Он услышал едва различимый шорох — явно посторонний звук для маленькой узкой площадки возле «Хинтерландз». Квинлан оглянулся, недоумевая, неужели Салли могла выйти из кафе так, что он ее не заметил. Тут-то он снова услышал этот звук. Вот он, просто какой-то шорох. Квинлан резко развернулся, и в тот же миг его рука была уже под пиджаком и лежала на рукоятке немецкого «зиг-зауэра» — девятимиллиметрового полуавтоматического пистолета, который идеально подходил и его руке, и его личности. Этот пистолет составлял с ним единое целое, он словно служил продолжением его самого, чего не случалось ни с каким другим оружием в профессиональной жизни Квинлана. Он уже выхватывал из кобуры свой пистолет, но каким бы быстрым и отработанным ни было его движение, он опоздал. Тяжелый удар пришелся по голове над левым ухом. Квинлан без звука рухнул на землю. — Джеймс?

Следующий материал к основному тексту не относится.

A KEGG organism pathway
Organism: Thermus thermophilus JL-18 (Prokaryotes > Bacteria > Deinococcota > Thermus)

## Reactions
  di-trans,poly-cis-Undecaprenyl diphosphate => di-trans,poly-cis-Undecaprenyl phosphate. di-trans,poly-cis-Undecaprenyl diphosphate + H2O <=> di-trans,poly-cis-Undecaprenyl phosphate + Orthophosphate (R05627, EC 3.6.1.27). Catalysed by undecaprenyl-diphosphatase: TtJL18_0234.
  UDP-N-acetyl-D-glucosamine + di-trans,poly-cis-Undecaprenyl phosphate => N-Acetyl-alpha-D-glucosaminyl-diphospho-ditrans,octacis-undecaprenol. UDP-N-acetyl-D-glucosamine + di-trans,poly-cis-Undecaprenyl phosphate <=> N-Acetyl-alpha-D-glucosaminyl-diphospho-ditrans,octacis-undecaprenol + UMP (R12859, EC 2.7.8.33). Catalysed by UDP-GlcNAc:undecaprenyl-phosphate/decaprenyl-phosphate GlcNAc-1-phosphate transferase: TtJL18_0737.
  N-Acetyl-alpha-D-glucosaminyl-diphospho-ditrans,octacis-undecaprenol + UDP-N-acetyl-D-mannosamine => N-Acetyl-beta-D-mannosaminyl-(1->4)-N-acetyl-alpha-D-glucosaminyl-diphospho-ditrans,octacis-undecaprenol. UDP-N-acetyl-D-mannosamine + N-Acetyl-alpha-D-glucosaminyl-diphospho-ditrans,octacis-undecaprenol <=> N-Acetyl-beta-D-mannosaminyl-(1->4)-N-acetyl-alpha-D-glucosaminyl-diphospho-ditrans,octacis-undecaprenol + UDP (R06129, EC 2.4.1.187). Catalysed by N-acetylglucosaminyldiphosphoundecaprenol N-acetyl-beta-D-mannosaminyltransferase: TtJL18_1658.
  UDP-D-glucose + 1,2-Diacyl-sn-glycerol => alpha-Glc-DAG. UDP-D-glucose + 1,2-Diacyl-sn-glycerol <=> UDP + alpha-Glc-DAG (R12902, EC 2.4.1.337). Catalysed by 1,2-diacylglycerol 3-alpha-glucosyltransferase: TtJL18_1165.

## Other genes on the map
  TtJL18_1323: cell envelope-related function transcriptional attenuator common domain protein [K01005; EC 2.7.8.-]

This pathway is Teichoic acid biosynthesis - Thermus thermophilus JL-18.
KEGG pathway ttl00552
Class: Metabolism > Glycan biosynthesis and metabolism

Салли высунула голову из двери кафе. Поблизости никого не было. Она заколебалась; направилась было к Нельде, потом опять вернулась к дверям. Куда подевался Джеймс? Салли нахмурилась и вышла из дома. Послышался тихий шорох, который ей тоже показался здесь посторонним. Она повернулась, и оглядела маленький пятачок пространства около дома.